2.8. Statistical analysis
Logistic mixed effect models using R [16] and the lmerTest [17] and lsmeans [23] packages were run. For all models, subject ID was included as a random intercept. The lsmeans package was utilized to conduct Tukey corrected post-hoc tests. To compare overall accuracy differences when transitioning from baseline (target vs. blank) to respective training conditions, we fit a logistic mixed effect model, in which whether a response was correct/incorrect was predicted by the oxidizer type (AN or H202), the trial type (baseline or training), the group (mixture or target only training) and the interaction between trial type and group (See raw data: “baseline_raw_data.csv”). To test for differences in the hit rate or false alarm rate, identical predictors were fit to models in which the response variable was whether the dog alerted for trials where the odorant was present (hit rate) or the odorants was absent (false alarm rate).
To compare the effect of training group on performance during training and generalization, we focused analyses on the last five days of training and the first day of generalization testing (∼4,000) trials (see raw data: “generalization_raw_data.csv”). A logistic mixed effect models was fit in which the response (correct/incorrect) was predicted by the oxidizer type (AN or H202), the trial type (training, generalization mixture trial, probe trial), the group (mixture or target only training) and the interaction between trial type and group. Identical models for hit rate and false alarm rate were fit with similar parameterization but focused on whether a dog alerted (yes/no) for trials in which the odorant was present (hit rate) or absent (false alarm rate).
3. Results and discussion
Mixture training proved to be overall more difficult to learn than the Target-only training. There was a larger drop in initial performance when Mixture training was introduced to the dogs compared to when Target training was introduced from baseline indicated by a significant group (Target vs Mixture) by trial type (baseline vs. training) interaction (z = 5.00, p< .001; Fig. 3A). This larger drop in accuracy for the Mixture training group was due to a disproportionate increase in the false alarm rate (incorrect alerts in the absence of the target) when odor mixtures were introduced as targets as a group by trial type interaction was significant for the false alarm rate (Fig. 3B-C; z = 4.69, p < .001) but not the hit rate (z = 1.77, p = .07).

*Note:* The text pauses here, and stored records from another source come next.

B3gnt5, Baat, Bag3, Bank1, Baz1a, Bbox1, Bbs10, Bbs5, Bbs7, BC017612, BC017643, BC026782, BC048403, BC048546, BC048679, BC051070, BC055004, BC055324, BC100530, Bcas2, Bche, Bckdk, Bcl2a1a, Bcl2a1d, Bcl2l2,
Best3, Bex2, Bex3, Bfsp1, Bhmt, Birc2, Birc3, Bkgd, Blmh, Bloc1s5, Blvra, Bmp2, Bmp5, Bmyc, Bnip1, Bnip3l, Borcs5, Borcs7, Brcc3, Brcc3dc, Brd8dc, Brs3, Brwd3, Bst1, Btbd9,
Bud13, C1qtnf7, C2cd4a, C2cd5, C6, Ca1, Ca9, Cables1, Cabyr, Cacna1d, Cacng2, Cage1, Calcoco2, Calcrl, Calhm4, Calr4, Caps2, Capstert, Cpb1, Casp12, Casp14, Casp8, Catip, Catsperb, Catspere2,
Cav1, Cbx5, Ccar1, Ccdc112, Ccdc138, Ccdc14, Ccdc162, Ccdc167, Ccdc178, Ccdc18, Ccdc181, Ccdc202, Ccdc34, Ccdc54, Ccdc68, Ccdc69, Ccdc71l, Ccdc88a, Ccdc89, Ccl28, Ccl8, Ccl9, Ccn2, Ccnd3, Ccr2,
Ccsap, Cct2, Cd160, Cd200l1, Cd207, Cd28, Cd2ap, Cd300e, Cd33, Cdc14b, Cdc26, Cdc42bpg, Cdc50a, Cdh1, Cdh10, Cdh18, Cdh19, Cdh2, Cdh6, Cdh9, Cdk1, Cdk15, Cdk17, Cdk2ap1, Cdkl3,
Cdkn2a, Cdx4, Celf2, Cenpf, Cenpk, Cenpq, Cenpw, Cep112, Cep120, Cep15, Cep170, Cep19, Cep20, Cep57l1, Cep85, Cep85l, Cept1, Ces1c, Ces1e, Ces2e, Cetn1, Cfap20, Cfap206, Cfap20dc, Cfap263,
Cfap299, Cfap47, Cfap52, Cfap96, Cfap97, Cfap97d1, Cfh, Cfhr1, Cfhr4, Cgas, Chac2, Chchd1, Chd2, Chd7, Chd8, Chic1, Chil3, Chkb, Chm, Chmp1b2, Chmp4b, Chmp7, Chn1, Chordc1, Chrne,
Churc1, Ciapin1, Cilk1, Cimap1b, Ckap5, Cklf, Cks1brt, Clasp1, Clasp2, Clcn1, Clcn3, Clcn5, Clcn7, Cldn1, Cldn23, Cldn34b2, Cldn34b4, Cldn34d, Cldnd1, Clec12a, Clec1a, Clec2d, Clec2m, Clec4a1, Clec4b2,
Clec5a, Clic6, Clnk, Clrn3, Clxn, Cmklr2, Cmpk1, Cmss1, Cmtm2a, Cmya5, Cnga4, Cnot10, Cnot2, Cnot9, Cntf, Cntln, Cntn1, Cntnap2, Cntnap3, Cntnap5c, Cntrl, Coa6, Coa8, Col17a1, Col18a1,
Col19a1, Col3a1, Col5a2, Commd3, Commd8, Cop1, Cops2, Cops7b, Coq7, Cox10, Cox18, Cox5b, Cox7b2, Cox7c, Cox8a, Cpa3, Cpa5, Cpap, Cpeb4, Cphx1, Cpt2, Cradd, Crb1, Crebrf, Creld2,
Crisp1, Crisp3, Crispld1, Crk, Crnkl1, Crot, Crtap, Crx, Cryba1, Crygs, Cryz, Csf3r, Csl, Csn1s1, Csn1s2a, Csn1s2b, Csn2, Csn3, Csnk2a2ip, Cspp1, Csprs, Csrp2, Cst8, Csta3, Cstdc4,
Ctag2, Cth, Ctnna3, Ctns, Ctse, Ctsf, Ctsg, Ctsq, Ctsr, Cwc22, Cxcl11, Cxcl13, Cyct, Cygb, Cylc1, Cyp20a1, Cyp2c29, Cyp2c37, Cyp2c38, Cyp2c39, Cyp2c40, Cyp2c50, Cyp2c54, Cyp2c65, Cyp2c66,
Cyp2c67, Cyp2c69, Cyp2e1, Cyp2j11, Cyp2j5, Cyp39a1, Cyp3a16, Cyp3a41a, Cyp3a41b, Cyp3a44, Cyp4a12a, Cyp4a12b, Cyp4a32, Cyp7a1, Cypt12, Cypt3, Cytip, D630039A03Rik, D830030K20Rik, D8Ertd738e, Dbf4, Dbpht2, Dcaf8l, Dcdc2c, Dclk2,
Dclre1a, Dcn, Dcp1b, Dcstamp, Dctd, Dctn4, Dcun1d1, Dcx, Ddx17, Ddx23, Ddx24, Ddx3x, Ddx3y, Ddx55, Ddx59, DEAR1, Decr1, Defa21, Defa22, Defa35, Defa38, Defa43, Defb12, Defb13, Defb18,
Defb20, Defb30, Defb39, Defb41, Defb42, Defb43, Defb48, Defb50, Defb51, Degs1l, Dennd1b, Depdc1a, Dffa, Dhcr24, Dhfr, Dhrs7b, Dhrsx, Dhx57, Dis3, Dis3l, Disp1, Dkk1, Dkk4, Dlat, Dlc1,
Dlgap1, Dap3, Dlx6, Dmac1, Crp, Dmd, Dmrtb1, Dmtf1l, Dna2, Dnah8, Dnajb13, Dnajb4, Dnajc12, Dnajc19, Dnajc22, Dnajc3, Dnajc5b, Dnase2a, Donson, Dop1a, Dop1b, Dph3, Dph6, Dppa3, Dr1,
Drc2, Drc8, Dsel, Dspp, Dtnb, Duox2, Dydc2, Dync2i1, Dynll2, Dynlt1b, Dynlt1c, Dynlt1f, Dynlt5, Dytn, Dzip1l, Dzip3, E2f6, E4f1, Eaf1, Eaf2, Eapp, Ear6, Ech1, Ect2, Eda2r,
Edar, Eddm13, Eddm3b, Ednrb, Eed, Eef1akmt1, Eef1e1, Eeig2, Efcab7, Efl1, Egfl6, Eif2s3y, Eif3m, Eif4g2, Elavl2, Elavl4, Elf2, Emc7, Eml2, Enam, Enox2, Enpp2, Ep400, Epha3, Epha5,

Although Mixture training proved more difficult to learn initially, we evaluated whether it led to enhanced detection of the oxidizer in variable mixtures. Analyzing the performance during the last five days of training and the first day of generalization testing (∼4,000 trials in total), we found a significant interaction between the group (mixture vs target only trained) and the trial type (training, mixture test and probe trials) by comparing a model with and without an interaction term (χ2 = 26.98, df = 2, p < .001). Least Square Means Post-hoc tests indicated that dogs trained to the target only had a significant drop in performance when required to detect the oxidizer in the presence of either familiar (z = 4.46, p < .0001) or novel odor components (z = 4.63, p < .001). In contrast, Mixture trained dogs showed no such drop with either the familiar (z = −0.18, p = .999) or novel odor mixtures (z = −1.67, p = .55; See Fig. 4A). Although the Target-only trained group outperformed the Mixture-trained group during training (z = 5.29, p < .0001), the Mixture trained group outperformed the Target only group on novel probe trials (z = 3.00, p = .032), and there was no significant difference in Mixture test trials (z = −1.47, p = .68).

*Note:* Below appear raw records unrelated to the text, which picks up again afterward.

Organism: Homo sapiens
Source: Harmonizome dataset Pathway Commons Protein-Protein Interactions
Set type: interacting protein
Association: protein-protein associations from low-throughput or high-throughput protein-protein interaction data
Measurement: association by data aggregation

Genes (319):
ACACA, ACTA1, ACTB, ACTBL2, ACTC1, ACTG2, AFDN, ALYREF, ANXA2, AP2A1, AP2A2, AP2B1, AP3B2, AP3D1, APLP1, ARHGAP17, ARHGAP21, ARHGAP32, ARHGEF11, ARHGEF12, ARHGEF6, ARPC5, ARPC5L, ARR3, ARRB1,
ARRB2, ATP5F1A, ATP5F1B, ATR, BACH2, BCLAF1, BOLA2, BSN, C1QBP, CALD1, CALM1, CAMK2D, CAPN1, CAPZA1, CAPZA2, CCT6A, CDK13, CDK3, CDK4, CDK7, CENPF, CFL1, CHUK, CKAP4, CLIC1,
CLNS1A, CLTA, CLTB, CLTC, CNGA3, COPRS, CPA1, CPNE1, CPNE8, CSN2, CSNK1A1L, CSNK2A1, CTNNA1, CTNND1, CTPS1, CTTN, CUL5, DBN1, DCD, DDX1, DDX3X, DDX5, DGKG, DGKH, DGKZ,
DHRS2, DHX15, DKC1, DMD, DNAH3, DNM1, DPY30, DYNC1H1, EEF1A1, EEF1A2, EEF2, EFTUD2, EIF2AK4, EIF3I, EIF4B, EPB41L3, ERH, FASN, FBL, FLNA, G3BP1, G3BP2, GAPDH, GSN, H1-1,
H1-10, H1-2, H2AC13, H2AC21, H2AX, H2BC17, H3-3A, H4C6, HDAC2, HDLBP, HNRNPA0, HNRNPA1, HNRNPA3, HNRNPC, HNRNPD, HNRNPF, HNRNPH1, HNRNPH2, HNRNPK, HNRNPM, HNRNPR, HNRNPU, HSP90AA1, HSP90AB1, HSPA1B,
HSPA1L, HSPA5, HSPA6, HSPA7, HSPA8, HSPA9, HTATSF1, IGF2BP1, IGF2BP2, ILF3, INA, KCNAB1, KCTD3, KIF26A, KIF2C, KIF3A, KPNB1, KTN1, LBR, LEO1, LIMA1, LRP11, LRP1B, LRP4, MAP1B,
MAP3K1, MAP3K14, MAP3K7, MAPK1, MCM3, MOB1A, MPRIP, MRPL44, MYH1, MYH10, MYH9, MYL12B, MYL6, MYO1C, MYOCD, NAA10, NAP1L1, NDUFS1, NKTR, NOLC1, NONO, NOP10, NOP56, NPM1, NSUN2,
NUCLEOLIN, NUDC, NUF2, P4HB, PABPC1, PABPC3, PABPC4, PAICS, PAK5, PDE4D, PDHA1, PFKFB3, PHKA2, PIK3C2A, PIK3R2, PKM, PLA1A, POLR1A, POLR1B, POLR1C, POLR1E, POLR1F, POLR1G, POLR2E, POTEKP,
PPIA, PPM1A, PPM1B, PPP1R12A, PPP2R1A, PRMT1, PRMT5, PRP4K, PTBP1, PTCH2, RAB11FIP5, RAB1A, RANBP9, RANGAP1, RBM10, RGS3, ROCK1, RPA1, RPL11, RPL12, RPL14, RPL15, RPL18, RPL19, RPL21,
RPL22, RPL26, RPL28, RPL3, RPL30, RPL31, RPL35, RPL35A, RPL36, RPL4, RPL6, RPL7, RPL7A, RPLP0, RPLP1, RPLP2, RPN2, RPS13, RPS17, RPS19, RPS2, RPS3, RPS3A, RPS4X, RPS6,
RPS7, RPS8, S100A9, SAG, SCYL2, SDC3, SDHA, SERBP1, SET, SF3B1, SF3B2, SF3B3, SFPQ, SNRPD1, SNRPD2, SPIN1, SPIN3, SPINDOC, SPTAN1, SPTBN1, SRPK2, SRRM2, STAT1, STK38, STK38L,
STXBP5, TAB1, TCOF1, THRAP3, TMOD3, TMPO, TPM4, TRIM28, TRPV4, TTN, TUBA1A, TUBA1C, TUBA3C, TUBA4A, TUBA8, TUBB, TUBB2A, TUBB3, TUBB4A, TUBB4B, UBA52, UBB, UBC, UBR5, USP24,
VCP, VIM, VPS35, WDR26, WDR77, WEE1, XRCC5, XRCC6, YBX1, YBX3, YES1, YWHAB, YWHAE, YWHAG, YWHAH, YWHAQ, YWHAZ, ZRANB2, ZYX

Gene set: DGKE
diacylglycerol kinase, epsilon 64kDa. Diacylglycerol kinases are thought to be involved mainly in the regeneration of phosphatidylinositol (PI) from diacylglycerol in the PI-cycle during cell signal transduction. When expressed in mammalian cells, DGK-epsilon shows specificity for arachidonyl-containing diacylglycerol. DGK-epsilon is expressed predominantly in testis. [provided by RefSeq, Jul 2008] (NCBI Entrez Gene Database, 8526)
Link: http://www.ncbi.nlm.nih.gov/gene/8526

Critically, the decrease in performance for the Target-only group was largely due to a drop in the hit rate (detection when the target is present, see Fig. 4B). Although the Target-only group showed a higher hit rate during training (z = 3.94, p = .001), the Mixture group showed a higher hit rate at test on both novel probe trials (z = 3.04, p = .028) and on mixture test trials (z = −3.02, p = .030). Thus, the Target-only training led to a failure to recognize the target in odor mixtures. In contrast, dogs that received the Mixture training were able to recognize the target odor when it was embedded in either familiar (z = 0.11, p = .99) or novel odor mixtures (i.e., successful figure-background segregation; z = 0.71, p = .98) at rates equal to those found during training, and at higher rates than those produced by Target-only training. The false alarm rate remained unchanged in both groups, suggesting that the method of training largely influenced detection of the oxidizer's presence (hit rate) rather than its absence (false alarm rate; Fig. 4C).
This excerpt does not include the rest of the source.